■ The problem
Your answer should consist of each line below that includes the word "used".

■ Dataset extract
━━━━━━━━━━━━━━━━
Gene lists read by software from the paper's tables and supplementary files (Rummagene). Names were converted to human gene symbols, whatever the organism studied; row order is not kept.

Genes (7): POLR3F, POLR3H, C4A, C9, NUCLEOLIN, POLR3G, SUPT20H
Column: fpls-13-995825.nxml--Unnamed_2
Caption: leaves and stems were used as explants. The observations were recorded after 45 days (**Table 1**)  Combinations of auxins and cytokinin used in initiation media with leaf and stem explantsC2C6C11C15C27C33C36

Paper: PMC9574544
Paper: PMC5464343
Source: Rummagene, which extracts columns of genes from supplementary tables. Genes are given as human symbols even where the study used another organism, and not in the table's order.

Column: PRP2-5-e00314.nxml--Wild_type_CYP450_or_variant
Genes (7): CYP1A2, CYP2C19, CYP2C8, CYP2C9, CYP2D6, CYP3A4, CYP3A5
━━━━━━━━━━━━━━━━
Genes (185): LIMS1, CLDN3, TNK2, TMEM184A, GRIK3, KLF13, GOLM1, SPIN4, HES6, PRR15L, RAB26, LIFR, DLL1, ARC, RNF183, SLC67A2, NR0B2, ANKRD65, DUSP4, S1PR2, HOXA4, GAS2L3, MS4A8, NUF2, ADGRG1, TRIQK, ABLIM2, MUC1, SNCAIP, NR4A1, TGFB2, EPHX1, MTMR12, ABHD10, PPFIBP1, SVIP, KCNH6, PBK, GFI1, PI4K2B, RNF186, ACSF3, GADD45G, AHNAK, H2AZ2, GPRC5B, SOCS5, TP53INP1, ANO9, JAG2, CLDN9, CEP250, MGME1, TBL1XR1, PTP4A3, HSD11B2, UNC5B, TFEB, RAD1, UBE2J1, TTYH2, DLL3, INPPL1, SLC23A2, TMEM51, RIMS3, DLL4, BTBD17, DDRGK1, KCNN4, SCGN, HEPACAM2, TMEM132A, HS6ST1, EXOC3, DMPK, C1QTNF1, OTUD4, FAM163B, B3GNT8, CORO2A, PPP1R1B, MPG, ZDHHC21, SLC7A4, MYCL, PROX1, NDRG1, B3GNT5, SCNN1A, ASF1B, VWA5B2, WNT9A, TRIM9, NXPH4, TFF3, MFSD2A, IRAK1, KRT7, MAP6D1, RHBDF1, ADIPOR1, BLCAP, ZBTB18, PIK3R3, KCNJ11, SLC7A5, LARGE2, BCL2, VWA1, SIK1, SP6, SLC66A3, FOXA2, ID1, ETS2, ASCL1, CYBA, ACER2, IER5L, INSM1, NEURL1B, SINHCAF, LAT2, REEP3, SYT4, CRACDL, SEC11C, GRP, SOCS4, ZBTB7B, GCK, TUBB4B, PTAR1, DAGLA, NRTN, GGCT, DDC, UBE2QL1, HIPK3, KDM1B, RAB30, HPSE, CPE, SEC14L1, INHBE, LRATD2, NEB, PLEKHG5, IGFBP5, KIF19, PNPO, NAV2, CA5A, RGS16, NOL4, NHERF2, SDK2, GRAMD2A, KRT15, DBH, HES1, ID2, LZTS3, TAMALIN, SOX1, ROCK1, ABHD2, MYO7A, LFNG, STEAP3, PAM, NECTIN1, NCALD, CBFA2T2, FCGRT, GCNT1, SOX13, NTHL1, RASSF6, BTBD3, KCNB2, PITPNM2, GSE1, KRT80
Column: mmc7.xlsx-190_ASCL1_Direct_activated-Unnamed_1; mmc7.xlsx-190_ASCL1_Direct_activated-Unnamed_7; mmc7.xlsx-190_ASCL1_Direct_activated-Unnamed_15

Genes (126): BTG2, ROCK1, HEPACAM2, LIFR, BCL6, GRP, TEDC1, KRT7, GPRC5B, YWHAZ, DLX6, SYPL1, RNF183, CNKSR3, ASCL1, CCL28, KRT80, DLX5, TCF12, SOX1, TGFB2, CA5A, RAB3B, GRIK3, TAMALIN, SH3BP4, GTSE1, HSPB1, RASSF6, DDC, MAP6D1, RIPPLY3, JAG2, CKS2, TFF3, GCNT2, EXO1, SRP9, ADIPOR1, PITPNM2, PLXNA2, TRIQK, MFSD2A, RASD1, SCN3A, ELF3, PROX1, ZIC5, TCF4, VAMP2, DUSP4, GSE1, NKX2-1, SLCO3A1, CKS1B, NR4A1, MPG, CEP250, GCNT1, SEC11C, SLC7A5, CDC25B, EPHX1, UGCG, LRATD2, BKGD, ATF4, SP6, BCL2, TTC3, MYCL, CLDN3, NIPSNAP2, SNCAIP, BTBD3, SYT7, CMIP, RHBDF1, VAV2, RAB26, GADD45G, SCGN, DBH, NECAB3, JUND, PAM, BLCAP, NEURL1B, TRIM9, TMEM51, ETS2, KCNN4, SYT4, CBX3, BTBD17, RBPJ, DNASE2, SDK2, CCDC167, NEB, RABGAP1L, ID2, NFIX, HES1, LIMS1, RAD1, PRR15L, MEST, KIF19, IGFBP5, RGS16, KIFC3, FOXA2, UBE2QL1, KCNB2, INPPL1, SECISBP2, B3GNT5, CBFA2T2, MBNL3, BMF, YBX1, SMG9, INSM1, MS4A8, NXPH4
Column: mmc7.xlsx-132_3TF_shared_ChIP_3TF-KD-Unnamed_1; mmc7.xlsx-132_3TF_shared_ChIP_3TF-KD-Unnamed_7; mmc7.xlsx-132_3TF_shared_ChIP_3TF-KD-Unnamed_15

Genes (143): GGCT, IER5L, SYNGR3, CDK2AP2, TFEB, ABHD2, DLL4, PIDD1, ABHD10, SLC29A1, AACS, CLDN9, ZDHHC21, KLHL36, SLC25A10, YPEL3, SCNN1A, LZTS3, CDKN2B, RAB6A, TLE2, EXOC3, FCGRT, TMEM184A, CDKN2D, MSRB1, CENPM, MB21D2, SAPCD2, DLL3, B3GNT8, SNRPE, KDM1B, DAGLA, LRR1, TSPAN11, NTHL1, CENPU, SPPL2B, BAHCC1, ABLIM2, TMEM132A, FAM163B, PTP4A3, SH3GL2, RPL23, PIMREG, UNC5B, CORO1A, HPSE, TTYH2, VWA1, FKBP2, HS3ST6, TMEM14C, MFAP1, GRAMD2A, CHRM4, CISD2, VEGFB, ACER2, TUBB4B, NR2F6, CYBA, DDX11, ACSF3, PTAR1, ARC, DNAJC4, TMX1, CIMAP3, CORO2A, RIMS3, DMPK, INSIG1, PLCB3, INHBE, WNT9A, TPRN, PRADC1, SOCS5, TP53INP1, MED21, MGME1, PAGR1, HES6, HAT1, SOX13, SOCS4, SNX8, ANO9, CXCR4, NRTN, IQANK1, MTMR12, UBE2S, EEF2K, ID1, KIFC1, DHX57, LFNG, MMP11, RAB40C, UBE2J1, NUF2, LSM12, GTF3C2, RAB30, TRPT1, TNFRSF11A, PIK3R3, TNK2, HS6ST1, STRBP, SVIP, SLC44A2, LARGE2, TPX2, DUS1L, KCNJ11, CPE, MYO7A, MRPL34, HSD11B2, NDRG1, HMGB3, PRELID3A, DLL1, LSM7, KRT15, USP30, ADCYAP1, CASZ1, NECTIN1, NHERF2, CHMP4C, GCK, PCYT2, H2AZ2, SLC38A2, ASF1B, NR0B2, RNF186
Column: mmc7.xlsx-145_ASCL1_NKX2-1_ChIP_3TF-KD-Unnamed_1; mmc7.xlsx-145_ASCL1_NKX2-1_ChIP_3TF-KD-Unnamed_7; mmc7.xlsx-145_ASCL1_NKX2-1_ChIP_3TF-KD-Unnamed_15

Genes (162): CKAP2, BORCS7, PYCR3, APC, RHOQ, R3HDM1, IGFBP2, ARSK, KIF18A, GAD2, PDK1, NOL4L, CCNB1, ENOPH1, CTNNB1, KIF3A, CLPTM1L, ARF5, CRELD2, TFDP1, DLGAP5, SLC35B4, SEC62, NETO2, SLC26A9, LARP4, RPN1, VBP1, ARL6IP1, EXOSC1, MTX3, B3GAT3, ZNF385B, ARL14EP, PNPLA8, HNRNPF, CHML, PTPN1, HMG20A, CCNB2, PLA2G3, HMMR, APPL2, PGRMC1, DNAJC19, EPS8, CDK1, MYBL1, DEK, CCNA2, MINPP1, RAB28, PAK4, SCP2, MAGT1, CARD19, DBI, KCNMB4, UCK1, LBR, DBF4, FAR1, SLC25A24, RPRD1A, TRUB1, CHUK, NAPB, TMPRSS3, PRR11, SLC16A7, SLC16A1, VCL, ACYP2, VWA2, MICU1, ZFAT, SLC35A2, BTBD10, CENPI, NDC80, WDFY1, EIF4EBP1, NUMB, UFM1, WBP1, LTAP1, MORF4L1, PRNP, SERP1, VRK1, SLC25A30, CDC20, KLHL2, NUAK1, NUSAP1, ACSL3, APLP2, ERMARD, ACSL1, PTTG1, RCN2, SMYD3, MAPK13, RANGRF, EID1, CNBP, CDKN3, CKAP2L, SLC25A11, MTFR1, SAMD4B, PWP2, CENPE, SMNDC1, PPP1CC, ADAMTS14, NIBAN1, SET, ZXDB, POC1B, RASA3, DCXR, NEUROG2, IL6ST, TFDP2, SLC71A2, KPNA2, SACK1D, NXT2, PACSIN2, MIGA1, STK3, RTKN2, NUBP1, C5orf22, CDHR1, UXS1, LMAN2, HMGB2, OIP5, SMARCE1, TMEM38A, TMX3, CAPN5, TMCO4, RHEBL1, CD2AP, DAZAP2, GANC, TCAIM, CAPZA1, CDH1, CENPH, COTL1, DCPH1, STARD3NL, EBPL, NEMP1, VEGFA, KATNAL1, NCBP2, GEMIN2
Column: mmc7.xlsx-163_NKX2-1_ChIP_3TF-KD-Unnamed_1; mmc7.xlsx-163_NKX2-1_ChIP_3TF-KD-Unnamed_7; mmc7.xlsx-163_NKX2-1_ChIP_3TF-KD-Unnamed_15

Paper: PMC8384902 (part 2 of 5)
━━━━━━━━━━━━━━━━
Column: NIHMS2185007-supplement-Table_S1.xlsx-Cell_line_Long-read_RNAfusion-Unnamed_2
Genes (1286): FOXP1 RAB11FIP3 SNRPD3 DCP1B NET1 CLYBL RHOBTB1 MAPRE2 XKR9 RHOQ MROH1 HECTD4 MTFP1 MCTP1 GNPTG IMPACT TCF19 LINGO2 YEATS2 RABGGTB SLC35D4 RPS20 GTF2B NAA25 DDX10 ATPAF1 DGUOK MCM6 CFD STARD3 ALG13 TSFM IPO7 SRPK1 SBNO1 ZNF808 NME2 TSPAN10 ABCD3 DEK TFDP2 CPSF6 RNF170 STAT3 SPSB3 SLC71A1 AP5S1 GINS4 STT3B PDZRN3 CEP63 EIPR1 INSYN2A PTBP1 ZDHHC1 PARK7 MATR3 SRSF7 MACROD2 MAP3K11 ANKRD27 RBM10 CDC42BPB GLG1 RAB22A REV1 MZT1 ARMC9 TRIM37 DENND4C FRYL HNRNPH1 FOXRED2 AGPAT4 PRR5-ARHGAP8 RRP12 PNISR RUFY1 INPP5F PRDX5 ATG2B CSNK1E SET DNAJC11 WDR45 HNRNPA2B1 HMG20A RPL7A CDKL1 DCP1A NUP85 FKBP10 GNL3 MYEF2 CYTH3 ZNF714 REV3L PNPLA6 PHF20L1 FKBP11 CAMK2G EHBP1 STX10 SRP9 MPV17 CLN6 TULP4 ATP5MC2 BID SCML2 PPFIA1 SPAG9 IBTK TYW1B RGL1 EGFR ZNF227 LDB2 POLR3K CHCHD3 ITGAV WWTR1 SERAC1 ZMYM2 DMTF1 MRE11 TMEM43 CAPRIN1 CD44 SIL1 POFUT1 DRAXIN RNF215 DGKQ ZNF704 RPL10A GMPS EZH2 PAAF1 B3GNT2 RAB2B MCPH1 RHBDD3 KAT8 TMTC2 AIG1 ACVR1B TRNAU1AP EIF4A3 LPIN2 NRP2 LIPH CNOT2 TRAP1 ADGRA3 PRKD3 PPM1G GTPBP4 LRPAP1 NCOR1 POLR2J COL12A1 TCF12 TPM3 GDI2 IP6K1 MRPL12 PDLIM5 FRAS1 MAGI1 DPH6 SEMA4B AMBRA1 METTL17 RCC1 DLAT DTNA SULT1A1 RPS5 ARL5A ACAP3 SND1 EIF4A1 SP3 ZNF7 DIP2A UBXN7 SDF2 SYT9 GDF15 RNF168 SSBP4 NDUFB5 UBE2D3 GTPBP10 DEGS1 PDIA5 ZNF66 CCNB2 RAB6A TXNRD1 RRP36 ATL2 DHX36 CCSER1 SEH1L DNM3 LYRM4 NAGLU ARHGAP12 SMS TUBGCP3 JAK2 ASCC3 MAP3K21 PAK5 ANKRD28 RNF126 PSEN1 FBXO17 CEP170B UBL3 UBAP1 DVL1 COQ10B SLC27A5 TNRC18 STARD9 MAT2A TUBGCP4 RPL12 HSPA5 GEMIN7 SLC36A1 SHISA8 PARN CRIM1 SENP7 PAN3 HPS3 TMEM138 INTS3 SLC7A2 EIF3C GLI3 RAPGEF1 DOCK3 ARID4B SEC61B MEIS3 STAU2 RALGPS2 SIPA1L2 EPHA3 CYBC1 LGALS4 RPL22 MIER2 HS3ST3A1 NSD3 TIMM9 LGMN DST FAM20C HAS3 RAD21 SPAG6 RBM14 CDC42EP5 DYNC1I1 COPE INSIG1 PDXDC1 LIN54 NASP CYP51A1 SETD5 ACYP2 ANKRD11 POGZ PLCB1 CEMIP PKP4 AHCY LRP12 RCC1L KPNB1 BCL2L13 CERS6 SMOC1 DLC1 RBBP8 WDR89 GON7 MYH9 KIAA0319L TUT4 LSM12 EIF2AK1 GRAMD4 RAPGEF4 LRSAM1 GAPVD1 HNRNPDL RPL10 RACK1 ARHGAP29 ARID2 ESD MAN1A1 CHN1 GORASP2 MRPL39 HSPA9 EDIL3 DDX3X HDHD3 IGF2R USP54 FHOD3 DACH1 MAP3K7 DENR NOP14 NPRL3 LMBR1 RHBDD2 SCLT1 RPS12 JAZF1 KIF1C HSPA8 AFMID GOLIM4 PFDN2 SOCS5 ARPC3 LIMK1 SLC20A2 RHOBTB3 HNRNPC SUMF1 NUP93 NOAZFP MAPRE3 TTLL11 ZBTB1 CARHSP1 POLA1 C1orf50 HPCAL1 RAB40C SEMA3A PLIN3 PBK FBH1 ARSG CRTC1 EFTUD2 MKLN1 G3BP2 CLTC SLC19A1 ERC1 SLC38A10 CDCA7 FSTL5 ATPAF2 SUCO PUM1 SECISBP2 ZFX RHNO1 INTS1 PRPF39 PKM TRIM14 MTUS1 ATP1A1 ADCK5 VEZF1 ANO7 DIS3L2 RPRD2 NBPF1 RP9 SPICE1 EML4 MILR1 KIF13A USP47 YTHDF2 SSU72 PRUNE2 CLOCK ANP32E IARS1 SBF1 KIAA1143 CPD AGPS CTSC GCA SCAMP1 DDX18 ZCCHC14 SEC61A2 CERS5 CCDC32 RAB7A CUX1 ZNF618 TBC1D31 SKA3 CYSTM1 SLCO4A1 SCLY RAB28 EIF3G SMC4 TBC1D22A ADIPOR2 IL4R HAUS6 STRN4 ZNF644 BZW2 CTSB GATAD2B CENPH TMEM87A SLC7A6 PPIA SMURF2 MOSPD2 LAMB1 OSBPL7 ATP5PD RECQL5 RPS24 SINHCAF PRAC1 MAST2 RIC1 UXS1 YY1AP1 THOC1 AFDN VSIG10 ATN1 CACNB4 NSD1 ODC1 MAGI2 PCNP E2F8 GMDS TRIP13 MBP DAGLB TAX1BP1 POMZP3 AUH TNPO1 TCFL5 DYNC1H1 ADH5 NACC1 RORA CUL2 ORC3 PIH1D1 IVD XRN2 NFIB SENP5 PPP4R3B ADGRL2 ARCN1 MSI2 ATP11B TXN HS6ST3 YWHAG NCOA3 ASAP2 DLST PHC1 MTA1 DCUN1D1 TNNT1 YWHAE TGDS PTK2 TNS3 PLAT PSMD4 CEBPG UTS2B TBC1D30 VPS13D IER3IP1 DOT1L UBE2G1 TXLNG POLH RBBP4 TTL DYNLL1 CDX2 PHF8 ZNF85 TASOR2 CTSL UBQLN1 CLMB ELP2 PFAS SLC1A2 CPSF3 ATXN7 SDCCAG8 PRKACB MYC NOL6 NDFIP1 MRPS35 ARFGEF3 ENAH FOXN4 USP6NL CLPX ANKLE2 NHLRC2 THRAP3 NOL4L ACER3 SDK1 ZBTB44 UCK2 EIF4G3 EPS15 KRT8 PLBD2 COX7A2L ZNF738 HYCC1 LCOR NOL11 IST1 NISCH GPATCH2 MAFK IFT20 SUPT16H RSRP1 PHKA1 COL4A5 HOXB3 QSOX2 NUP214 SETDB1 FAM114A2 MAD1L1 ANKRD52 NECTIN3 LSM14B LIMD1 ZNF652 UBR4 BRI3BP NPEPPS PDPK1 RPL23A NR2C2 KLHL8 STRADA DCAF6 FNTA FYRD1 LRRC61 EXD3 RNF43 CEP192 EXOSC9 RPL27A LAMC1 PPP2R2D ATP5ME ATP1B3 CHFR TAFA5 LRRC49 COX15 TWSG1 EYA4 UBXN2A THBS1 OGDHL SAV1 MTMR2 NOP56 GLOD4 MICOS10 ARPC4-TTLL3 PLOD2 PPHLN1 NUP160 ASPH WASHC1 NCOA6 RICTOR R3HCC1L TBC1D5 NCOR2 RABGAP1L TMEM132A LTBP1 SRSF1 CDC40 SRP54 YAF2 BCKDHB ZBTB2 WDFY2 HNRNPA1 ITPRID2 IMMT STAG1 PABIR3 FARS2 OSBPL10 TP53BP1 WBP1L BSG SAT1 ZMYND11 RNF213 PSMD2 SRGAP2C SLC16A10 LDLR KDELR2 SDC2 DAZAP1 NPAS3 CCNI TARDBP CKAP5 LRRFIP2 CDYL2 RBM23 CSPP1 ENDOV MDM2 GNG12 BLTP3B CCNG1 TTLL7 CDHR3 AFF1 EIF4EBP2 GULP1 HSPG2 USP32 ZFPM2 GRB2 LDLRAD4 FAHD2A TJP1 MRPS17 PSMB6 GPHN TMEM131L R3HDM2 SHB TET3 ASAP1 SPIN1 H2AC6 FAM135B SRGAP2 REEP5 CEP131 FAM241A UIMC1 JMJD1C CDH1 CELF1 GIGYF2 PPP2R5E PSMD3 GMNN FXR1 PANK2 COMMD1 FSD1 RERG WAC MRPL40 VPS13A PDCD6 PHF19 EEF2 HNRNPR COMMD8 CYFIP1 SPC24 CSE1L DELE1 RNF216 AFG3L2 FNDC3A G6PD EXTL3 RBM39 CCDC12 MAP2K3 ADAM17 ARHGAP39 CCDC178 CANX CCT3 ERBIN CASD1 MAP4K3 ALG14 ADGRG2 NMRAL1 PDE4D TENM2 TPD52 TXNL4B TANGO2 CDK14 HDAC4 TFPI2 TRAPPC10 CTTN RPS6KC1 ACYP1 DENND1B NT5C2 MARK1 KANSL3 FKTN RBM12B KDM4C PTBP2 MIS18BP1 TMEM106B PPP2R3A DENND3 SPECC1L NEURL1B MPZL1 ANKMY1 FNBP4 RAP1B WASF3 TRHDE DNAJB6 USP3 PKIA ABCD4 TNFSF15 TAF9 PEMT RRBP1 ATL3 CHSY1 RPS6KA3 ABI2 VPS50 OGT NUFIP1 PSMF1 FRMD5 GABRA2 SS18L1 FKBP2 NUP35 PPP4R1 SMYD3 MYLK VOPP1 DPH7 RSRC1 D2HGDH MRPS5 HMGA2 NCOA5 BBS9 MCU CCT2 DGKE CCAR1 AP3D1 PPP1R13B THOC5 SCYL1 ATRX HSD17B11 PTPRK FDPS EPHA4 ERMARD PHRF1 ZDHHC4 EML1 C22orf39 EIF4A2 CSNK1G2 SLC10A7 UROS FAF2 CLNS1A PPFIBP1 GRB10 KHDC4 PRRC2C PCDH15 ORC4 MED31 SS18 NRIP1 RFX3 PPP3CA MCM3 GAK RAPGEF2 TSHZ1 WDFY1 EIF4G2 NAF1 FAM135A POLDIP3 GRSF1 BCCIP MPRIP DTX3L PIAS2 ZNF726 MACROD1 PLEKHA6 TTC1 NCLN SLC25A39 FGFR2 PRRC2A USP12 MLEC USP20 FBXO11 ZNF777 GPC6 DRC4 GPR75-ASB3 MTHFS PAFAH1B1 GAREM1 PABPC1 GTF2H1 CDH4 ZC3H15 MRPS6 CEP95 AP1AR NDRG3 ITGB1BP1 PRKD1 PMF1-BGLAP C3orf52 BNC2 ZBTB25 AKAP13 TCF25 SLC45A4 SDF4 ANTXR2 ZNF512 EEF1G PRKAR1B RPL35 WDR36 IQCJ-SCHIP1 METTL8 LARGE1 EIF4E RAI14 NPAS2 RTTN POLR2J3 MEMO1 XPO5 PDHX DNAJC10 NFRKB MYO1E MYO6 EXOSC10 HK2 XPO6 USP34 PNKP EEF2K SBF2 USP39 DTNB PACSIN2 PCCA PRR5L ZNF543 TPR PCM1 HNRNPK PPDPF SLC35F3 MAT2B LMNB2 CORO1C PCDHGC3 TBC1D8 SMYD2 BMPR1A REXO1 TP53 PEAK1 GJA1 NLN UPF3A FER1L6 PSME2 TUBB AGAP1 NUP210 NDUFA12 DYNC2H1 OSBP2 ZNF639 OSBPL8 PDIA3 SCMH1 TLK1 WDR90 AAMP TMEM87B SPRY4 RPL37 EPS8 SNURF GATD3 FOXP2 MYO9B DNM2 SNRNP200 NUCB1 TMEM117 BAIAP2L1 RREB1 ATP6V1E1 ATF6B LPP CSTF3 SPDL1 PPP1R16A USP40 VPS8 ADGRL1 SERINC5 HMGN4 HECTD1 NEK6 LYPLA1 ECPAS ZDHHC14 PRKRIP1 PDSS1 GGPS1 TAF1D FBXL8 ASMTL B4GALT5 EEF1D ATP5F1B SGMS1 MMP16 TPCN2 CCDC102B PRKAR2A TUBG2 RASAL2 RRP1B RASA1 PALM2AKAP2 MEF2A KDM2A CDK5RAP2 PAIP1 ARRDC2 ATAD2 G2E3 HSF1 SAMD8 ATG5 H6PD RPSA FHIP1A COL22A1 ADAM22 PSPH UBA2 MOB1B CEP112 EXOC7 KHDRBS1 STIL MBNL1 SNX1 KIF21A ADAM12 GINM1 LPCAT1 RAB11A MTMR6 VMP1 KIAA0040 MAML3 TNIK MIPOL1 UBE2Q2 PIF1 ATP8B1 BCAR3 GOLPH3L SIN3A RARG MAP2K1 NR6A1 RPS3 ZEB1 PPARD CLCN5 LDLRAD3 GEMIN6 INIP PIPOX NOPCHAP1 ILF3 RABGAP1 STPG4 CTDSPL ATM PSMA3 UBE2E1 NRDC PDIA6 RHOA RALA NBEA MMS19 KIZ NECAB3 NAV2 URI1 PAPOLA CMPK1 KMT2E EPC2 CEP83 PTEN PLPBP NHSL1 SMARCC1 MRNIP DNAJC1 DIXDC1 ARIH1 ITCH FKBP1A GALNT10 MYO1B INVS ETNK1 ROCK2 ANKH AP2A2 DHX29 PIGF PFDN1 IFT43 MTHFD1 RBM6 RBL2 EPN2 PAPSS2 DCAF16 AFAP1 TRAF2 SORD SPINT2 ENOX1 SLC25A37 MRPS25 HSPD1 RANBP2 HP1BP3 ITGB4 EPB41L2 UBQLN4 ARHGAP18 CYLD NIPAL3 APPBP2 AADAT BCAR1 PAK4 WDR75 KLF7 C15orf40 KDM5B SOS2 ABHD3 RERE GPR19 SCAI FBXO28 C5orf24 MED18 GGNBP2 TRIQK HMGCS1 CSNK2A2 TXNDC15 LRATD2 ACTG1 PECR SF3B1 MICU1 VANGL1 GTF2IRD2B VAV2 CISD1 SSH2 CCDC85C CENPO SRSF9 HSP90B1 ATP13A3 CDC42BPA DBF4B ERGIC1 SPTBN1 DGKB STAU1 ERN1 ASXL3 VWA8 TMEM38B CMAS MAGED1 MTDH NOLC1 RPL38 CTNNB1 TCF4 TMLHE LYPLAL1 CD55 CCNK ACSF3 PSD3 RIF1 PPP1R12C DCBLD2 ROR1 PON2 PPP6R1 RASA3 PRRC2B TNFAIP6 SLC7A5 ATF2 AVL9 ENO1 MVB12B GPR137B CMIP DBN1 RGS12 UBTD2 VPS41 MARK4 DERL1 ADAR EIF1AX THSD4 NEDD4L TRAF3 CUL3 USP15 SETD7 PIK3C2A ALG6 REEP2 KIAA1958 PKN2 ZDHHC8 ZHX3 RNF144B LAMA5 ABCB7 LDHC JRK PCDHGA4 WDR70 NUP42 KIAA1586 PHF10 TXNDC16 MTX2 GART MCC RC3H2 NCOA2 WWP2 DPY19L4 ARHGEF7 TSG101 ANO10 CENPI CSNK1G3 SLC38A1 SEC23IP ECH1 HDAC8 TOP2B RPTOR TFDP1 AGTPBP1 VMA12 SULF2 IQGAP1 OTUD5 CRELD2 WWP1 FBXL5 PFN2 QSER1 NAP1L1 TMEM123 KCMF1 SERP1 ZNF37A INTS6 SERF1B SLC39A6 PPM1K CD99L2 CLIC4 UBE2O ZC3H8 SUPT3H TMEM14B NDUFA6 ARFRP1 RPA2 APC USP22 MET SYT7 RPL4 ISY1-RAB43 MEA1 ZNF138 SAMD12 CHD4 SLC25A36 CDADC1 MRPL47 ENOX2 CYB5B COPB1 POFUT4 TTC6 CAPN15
━━━━━━━━━━━━━━━━
■ Your solution
Caption: leaves and stems were used as explants. The observations were recorded after 45 days (**Table 1**)  Combinations of auxins and cytokinin used in initiation media with leaf and stem explantsC2C6C11C15C27C33C36
Source: Rummagene, which extracts columns of genes from supplementary tables. Genes are given as human symbols even where the study used another organism, and not in the table's order.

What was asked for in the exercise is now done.